EXERCISE BRIEF: Only the lines below starting at the one containing "- D-Methionine [extracellular" and ending at the one containing "- ATP [cytosol] + H2O [cytosol] + L-methionine [periplasm]" belong in the answer, each copied exactly.

GIVEN DATA:
____________________

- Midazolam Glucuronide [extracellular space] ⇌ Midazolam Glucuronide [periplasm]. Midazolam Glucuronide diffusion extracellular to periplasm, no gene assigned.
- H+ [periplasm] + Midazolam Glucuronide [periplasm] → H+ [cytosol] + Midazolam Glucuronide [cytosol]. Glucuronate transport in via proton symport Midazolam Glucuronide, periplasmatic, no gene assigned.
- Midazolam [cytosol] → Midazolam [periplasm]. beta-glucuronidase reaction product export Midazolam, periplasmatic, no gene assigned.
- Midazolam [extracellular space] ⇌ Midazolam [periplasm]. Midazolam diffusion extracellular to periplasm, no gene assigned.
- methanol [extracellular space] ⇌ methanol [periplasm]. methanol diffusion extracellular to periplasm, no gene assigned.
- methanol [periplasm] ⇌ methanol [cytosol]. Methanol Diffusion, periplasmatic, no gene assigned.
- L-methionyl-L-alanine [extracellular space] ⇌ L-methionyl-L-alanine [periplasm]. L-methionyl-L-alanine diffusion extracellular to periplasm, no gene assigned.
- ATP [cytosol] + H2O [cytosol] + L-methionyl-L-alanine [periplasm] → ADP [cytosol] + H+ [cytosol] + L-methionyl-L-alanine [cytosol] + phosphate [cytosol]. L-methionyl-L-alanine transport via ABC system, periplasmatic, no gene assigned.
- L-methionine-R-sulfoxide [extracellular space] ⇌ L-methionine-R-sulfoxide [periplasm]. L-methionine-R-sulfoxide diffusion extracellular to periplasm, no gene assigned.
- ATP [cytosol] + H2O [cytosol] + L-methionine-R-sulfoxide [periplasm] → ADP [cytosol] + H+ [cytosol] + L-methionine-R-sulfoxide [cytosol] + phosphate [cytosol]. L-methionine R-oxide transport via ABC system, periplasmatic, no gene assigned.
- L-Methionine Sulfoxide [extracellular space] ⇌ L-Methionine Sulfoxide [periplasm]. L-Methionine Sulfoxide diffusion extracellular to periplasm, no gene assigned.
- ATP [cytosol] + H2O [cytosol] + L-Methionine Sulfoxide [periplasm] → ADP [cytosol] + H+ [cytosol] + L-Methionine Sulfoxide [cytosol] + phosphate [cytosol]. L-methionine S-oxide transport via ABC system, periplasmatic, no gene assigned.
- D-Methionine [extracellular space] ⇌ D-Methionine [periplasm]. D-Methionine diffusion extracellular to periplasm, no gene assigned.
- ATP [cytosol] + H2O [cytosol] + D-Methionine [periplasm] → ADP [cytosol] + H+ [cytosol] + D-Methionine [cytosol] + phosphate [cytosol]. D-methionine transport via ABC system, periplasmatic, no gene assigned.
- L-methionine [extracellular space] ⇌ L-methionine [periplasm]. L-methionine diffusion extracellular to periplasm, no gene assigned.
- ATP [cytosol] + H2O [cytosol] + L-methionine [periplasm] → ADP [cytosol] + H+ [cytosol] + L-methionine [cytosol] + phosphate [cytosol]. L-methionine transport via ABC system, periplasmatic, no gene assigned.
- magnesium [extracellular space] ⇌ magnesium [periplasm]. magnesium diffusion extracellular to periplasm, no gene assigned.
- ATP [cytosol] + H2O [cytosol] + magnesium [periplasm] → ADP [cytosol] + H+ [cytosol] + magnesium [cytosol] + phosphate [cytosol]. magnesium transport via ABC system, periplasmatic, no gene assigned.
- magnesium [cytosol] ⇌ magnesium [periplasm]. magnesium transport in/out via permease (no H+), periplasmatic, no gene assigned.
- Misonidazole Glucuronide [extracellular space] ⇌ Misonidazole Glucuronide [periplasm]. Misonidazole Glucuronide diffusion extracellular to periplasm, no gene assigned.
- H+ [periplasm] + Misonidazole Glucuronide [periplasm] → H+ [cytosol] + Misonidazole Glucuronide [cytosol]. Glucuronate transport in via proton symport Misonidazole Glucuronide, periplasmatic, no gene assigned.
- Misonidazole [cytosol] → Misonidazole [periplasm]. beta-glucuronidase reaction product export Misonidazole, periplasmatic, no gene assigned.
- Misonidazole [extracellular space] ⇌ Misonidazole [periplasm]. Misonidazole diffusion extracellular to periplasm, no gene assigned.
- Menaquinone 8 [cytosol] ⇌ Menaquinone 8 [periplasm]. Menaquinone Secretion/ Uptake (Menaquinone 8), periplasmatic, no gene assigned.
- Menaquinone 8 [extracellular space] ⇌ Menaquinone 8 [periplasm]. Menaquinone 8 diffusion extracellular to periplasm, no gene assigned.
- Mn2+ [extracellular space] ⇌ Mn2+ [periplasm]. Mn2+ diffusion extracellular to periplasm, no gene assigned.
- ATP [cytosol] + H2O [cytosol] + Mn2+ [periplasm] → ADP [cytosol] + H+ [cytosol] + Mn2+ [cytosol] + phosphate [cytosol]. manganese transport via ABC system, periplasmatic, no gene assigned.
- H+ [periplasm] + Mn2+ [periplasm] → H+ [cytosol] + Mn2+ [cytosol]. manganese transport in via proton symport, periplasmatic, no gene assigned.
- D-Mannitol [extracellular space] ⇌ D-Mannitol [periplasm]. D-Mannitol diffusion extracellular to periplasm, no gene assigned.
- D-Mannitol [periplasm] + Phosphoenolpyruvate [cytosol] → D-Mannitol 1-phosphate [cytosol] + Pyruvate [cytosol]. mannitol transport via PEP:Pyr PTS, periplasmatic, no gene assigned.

____________________

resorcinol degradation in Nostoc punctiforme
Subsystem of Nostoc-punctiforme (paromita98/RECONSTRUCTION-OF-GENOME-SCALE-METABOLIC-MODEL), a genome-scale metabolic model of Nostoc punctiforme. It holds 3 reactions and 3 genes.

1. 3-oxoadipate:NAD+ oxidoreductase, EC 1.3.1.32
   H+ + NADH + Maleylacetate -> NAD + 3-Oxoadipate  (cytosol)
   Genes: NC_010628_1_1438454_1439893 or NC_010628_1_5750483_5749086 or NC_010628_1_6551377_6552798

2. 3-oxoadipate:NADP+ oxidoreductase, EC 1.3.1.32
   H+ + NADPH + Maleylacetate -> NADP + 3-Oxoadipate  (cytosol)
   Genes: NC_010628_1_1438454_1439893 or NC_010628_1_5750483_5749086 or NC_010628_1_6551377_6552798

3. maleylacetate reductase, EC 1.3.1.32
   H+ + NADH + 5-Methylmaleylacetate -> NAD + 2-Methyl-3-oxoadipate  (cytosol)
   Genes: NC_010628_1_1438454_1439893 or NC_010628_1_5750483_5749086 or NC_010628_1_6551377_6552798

____________________

WRITTEN SOLUTION:
- D-Methionine [extracellular space] ⇌ D-Methionine [periplasm]. D-Methionine diffusion extracellular to periplasm, no gene assigned.
- ATP [cytosol] + H2O [cytosol] + D-Methionine [periplasm] → ADP [cytosol] + H+ [cytosol] + D-Methionine [cytosol] + phosphate [cytosol]. D-methionine transport via ABC system, periplasmatic, no gene assigned.
- L-methionine [extracellular space] ⇌ L-methionine [periplasm]. L-methionine diffusion extracellular to periplasm, no gene assigned.
- ATP [cytosol] + H2O [cytosol] + L-methionine [periplasm] → ADP [cytosol] + H+ [cytosol] + L-methionine [cytosol] + phosphate [cytosol]. L-methionine transport via ABC system, periplasmatic, no gene assigned.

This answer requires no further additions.